Friday, October 10, 2008

Obama Scraps Plans to Change Middle Name

Despite the fact that his middle name has been branded as “inappropriate rhetoric” by his presidential rival, Barack Obama announced today that he’s scrapping a plan to change the name before inauguration day.
Just yesterday, the chairman of the Lehigh County (Pa.) Republican Party was chastised by Sen. John McCain’s campaign for using the name ‘Barack Hussein Obama’ during a McCain political rally.
Sen. McCain said he’s sensitive to the issue because his own middle name, Sidney, “sounds either foreign or girly” and he has threatened to “beat the gumption out of anyone who uses it…except for Gov. Palin, who could kick my keister six ways to Sunday.”
“We don’t have to stoop to reminding people,” said Sen. McCain, “that Sen. Obama has a middle name that crawls out of a spider hole and bows toward Mecca five times a day. Besides, if we wanted stir up xenophobia, we could just say ‘Barack Obama’…which I think comes from the bar scene in Star Wars.”
Initially, campaign insiders said, Sen. Obama mulled changing the name because he believed that the presidential oath of office administered by the Chief Justice of the Supreme Court had to include his full name.
“He didn’t want to spur panic in the small towns and rural areas where folks cling to their guns and religion,” an unnamed source said. “Obama has great compassion on the little people and he didn’t want them unduly alarmed.”
However, he abandoned name-change plans after a review of historical records revealed that Ronald Wilson Reagan (’81), James Earl ‘Jimmy’ Carter (’77) and Richard Milhouse Nixon’s (’73) middle names were left out when they took their oaths, each for a good reason.

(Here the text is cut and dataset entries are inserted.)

Pathway: Amino sugar and nucleotide sugar metabolism - Mycobacteroides chelonae
KEGG pathway mche00520
Organism: Mycobacteroides chelonae (Prokaryotes > Bacteria > Actinomycetota > Mycobacteroides)
Only part of this genome's gene assignments is listed here.
Class: Metabolism > Glycan biosynthesis and metabolism

[UDP-MurNAc biosynthesis, Fru-6P => UDP-MurNAc (module M00995, complete in this genome)]
(1) D-Fructose 6-phosphate => D-Glucosamine 6-phosphate. Reaction R00768. No gene of this genome is placed on this step.
(2) D-Glucosamine 6-phosphate <=> alpha-D-Glucosamine 1-phosphate. alpha-D-Glucosamine 1-phosphate <=> D-Glucosamine 6-phosphate (R02060, EC 5.4.2.10). Catalysed by phosphoglucosamine mutase: BB28_19220.
(3) alpha-D-Glucosamine 1-phosphate => N-Acetyl-alpha-D-glucosamine 1-phosphate. Acetyl-CoA + alpha-D-Glucosamine 1-phosphate <=> CoA + N-Acetyl-alpha-D-glucosamine 1-phosphate (R05332, EC 2.3.1.157). Catalysed by bifunctional UDP-N-acetylglucosamine pyrophosphorylase / glucosamine-1-phosphate N-acetyltransferase: glmU (BB28_05650).
(4) N-Acetyl-alpha-D-glucosamine 1-phosphate => UDP-N-acetyl-alpha-D-glucosamine. UTP + N-Acetyl-alpha-D-glucosamine 1-phosphate <=> Diphosphate + UDP-N-acetyl-alpha-D-glucosamine (R00416, EC 2.7.7.23). Catalysed by bifunctional UDP-N-acetylglucosamine pyrophosphorylase / glucosamine-1-phosphate N-acetyltransferase: glmU.
(5) UDP-N-acetyl-alpha-D-glucosamine => UDP-N-acetyl-3-(1-carboxyvinyl)-D-glucosamine. Phosphoenolpyruvate + UDP-N-acetyl-alpha-D-glucosamine <=> UDP-N-acetyl-3-(1-carboxyvinyl)-D-glucosamine + Orthophosphate (R00660, EC 2.5.1.7). Catalysed by UDP-N-acetylglucosamine 1-carboxyvinyltransferase: BB28_07240.
(6) UDP-N-acetyl-3-(1-carboxyvinyl)-D-glucosamine => UDP-N-acetylmuramate. UDP-N-acetylmuramate + NAD+ <=> UDP-N-acetyl-3-(1-carboxyvinyl)-D-glucosamine + NADH + H+ (R03191, EC 1.3.1.98). Catalysed by UDP-N-acetylmuramate dehydrogenase: BB28_20945. Alternatively: UDP-N-acetylmuramate + NADP+ <=> UDP-N-acetyl-3-(1-carboxyvinyl)-D-glucosamine + NADPH + H+ (R03192, EC 1.3.1.98). Catalysed by UDP-N-acetylmuramate dehydrogenase: BB28_20945.

[UDP-Glc biosynthesis, Glc => UDP-Glc (module M00549, complete in this genome)]
(1) alpha-D-Glucose => alpha-D-Glucose 6-phosphate. Polyphosphate + alpha-D-Glucose <=> Polyphosphate + alpha-D-Glucose 6-phosphate (R02189, EC 2.7.1.63). Catalysed by polyphosphate glucokinase: BB28_15125.
(2) alpha-D-Glucose 6-phosphate <=> D-Glucose 1-phosphate. D-Glucose 1-phosphate <=> alpha-D-Glucose 6-phosphate (R00959, EC 5.4.2.2). Catalysed by phosphoglucomutase: BB28_17605.
(3) D-Glucose 1-phosphate <=> UDP-glucose. UTP + D-Glucose 1-phosphate <=> Diphosphate + UDP-glucose (R00289, EC 2.7.7.9). Catalysed by UTP--glucose-1-phosphate uridylyltransferase: BB28_05420.

[GDP-Man biosynthesis, Fru-6P => GDP-Man (module M01000, complete in this genome)]
(1) D-Fructose 6-phosphate <=> D-Mannose 6-phosphate. D-Mannose 6-phosphate <=> D-Fructose 6-phosphate (R00772, EC 5.3.1.8). Catalysed by mannose-6-phosphate isomerase: BB28_18420.
(2) D-Mannose 6-phosphate <=> D-Mannose 1-phosphate (R01818, EC 5.4.2.8). Catalysed by phosphomannomutase: manB (BB28_18430), BB28_18720.
(3) D-Mannose 1-phosphate <=> GDP-mannose. GTP + D-Mannose 1-phosphate <=> Diphosphate + GDP-mannose (R00885, EC 2.7.7.13). Catalysed by mannose-1-phosphate guanylyltransferase: BB28_18470.

[UDP-Galf biosynthesis, UDP-Glc => UDP-Galf (module M01004, complete in this genome)]
(1) UDP-glucose <=> UDP-alpha-D-galactose (R00291, EC 5.1.3.2). Catalysed by UDP-glucose 4-epimerase: BB28_02360.
(2) UDP-alpha-D-galactose <=> UDP-alpha-D-galactofuranose (R00505, EC 5.4.99.9). Catalysed by UDP-galactopyranose mutase: BB28_00870.

[Further reactions]
- UDP-glucose => UDP-glucuronate. UDP-glucose + H2O + 2 NAD+ <=> UDP-glucuronate + 2 NADH + 2 H+ (R00286, EC 1.1.1.22). Catalysed by UDPglucose 6-dehydrogenase: BB28_22185.
- N-Acetyl-D-glucosamine 6-phosphate => D-Glucosamine 6-phosphate. N-Acetyl-D-glucosamine 6-phosphate + H2O <=> D-Glucosamine 6-phosphate + Acetate (R02059, EC 3.5.1.25). Catalysed by N-acetylglucosamine-6-phosphate deacetylase: BB28_01765.
- Chitobiose => N-Acetyl-D-glucosamine. Chitobiose + H2O <=> 2 N-Acetyl-D-glucosamine (R00022, EC 3.2.1.52). Catalysed by beta-N-acetylhexosaminidase: BB28_22835.
- alpha-D-Glucose 6-phosphate <=> beta-D-Fructose 6-phosphate (R02740, EC 5.3.1.9). Catalysed by glucose-6-phosphate isomerase: BB28_05245.
- alpha-D-Glucose 6-phosphate <=> D-Fructose 6-phosphate (R13199, EC 5.3.1.9). Catalysed by glucose-6-phosphate isomerase: BB28_05245.
- D-Glucose 1-phosphate <=> ADP-glucose. ATP + D-Glucose 1-phosphate <=> Diphosphate + ADP-glucose (R00948, EC 2.7.7.27). Catalysed by glucose-1-phosphate adenylyltransferase: BB28_06675.
- D-Glucose 1-phosphate <=> CDP-glucose. CTP + D-Glucose 1-phosphate <=> Diphosphate + CDP-glucose (R00956, EC 2.7.7.33). Catalysed by glucose-1-phosphate cytidylyltransferase: BB28_13070.
- D-Glucose 1-phosphate => dTDP-glucose. dTTP + D-Glucose 1-phosphate <=> Diphosphate + dTDP-glucose (R02328, EC 2.7.7.24). Catalysed by glucose-1-phosphate thymidylyltransferase: BB28_21195.
- UDP-L-arabinose <=> UDP-L-arabinofuranose (R09009, EC 5.4.99.9). Catalysed by UDP-galactopyranose mutase: BB28_00870.
- D-Fructose => D-Fructose 6-phosphate. ATP + D-Fructose <=> ADP + D-Fructose 6-phosphate (R00760, EC 2.7.1.4). Catalysed by fructokinase: BB28_01750.

[Modules complete in this genome]
- UDP-Glc biosynthesis, Glc => UDP-Glc (M00549)
- UDP-GlcNAc biosynthesis, prokaryotes, Fru-6P => UDP-GlcNAc (M00909)
- UDP-MurNAc biosynthesis, Fru-6P => UDP-MurNAc (M00995)
- UDP-Galf biosynthesis, UDP-Glc => UDP-Galf (M01004)
- GDP-Man biosynthesis, Fru-6P => GDP-Man (M01000)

President Reagan sought to avoid offering an uncompensated endorsement to the manufacturer of sporting equipment. Mr. Carter, a humble Georgia peanut farmer, grew concerned his middle name sounded like a pretentious title of royalty, and thus he used only ‘Jimmy’. Mr. Nixon, in a prophetic decision, helped historians avoid confusing him with Bart Simpson’s best friend.
Gerald R. Ford (’74) used his middle initial, to avoid having to say ‘Rudolph’ because he didn’t want to stir up the latent, but virulent, anti-Germanic sentiment that threatened to tear the nation apart during the disco era.
Both Lyndon Baines Johnson (’63) and John Fitzgerald Kennedy (’61), on the other hand, used their full names during the swearing-in ceremony, according to one presidential historian, “so they could have nifty, monogram nicknames like FDR.”
Sen. Obama noted again that he is not a Muslim, and that Americans shouldn’t fear his “funny sounding name.”
“If you want to be scared of something,” he added, “be frightened of my socialistic domestic policies, my amoral social policies and my capitulationist foreign policy. After all, what’s in a name?”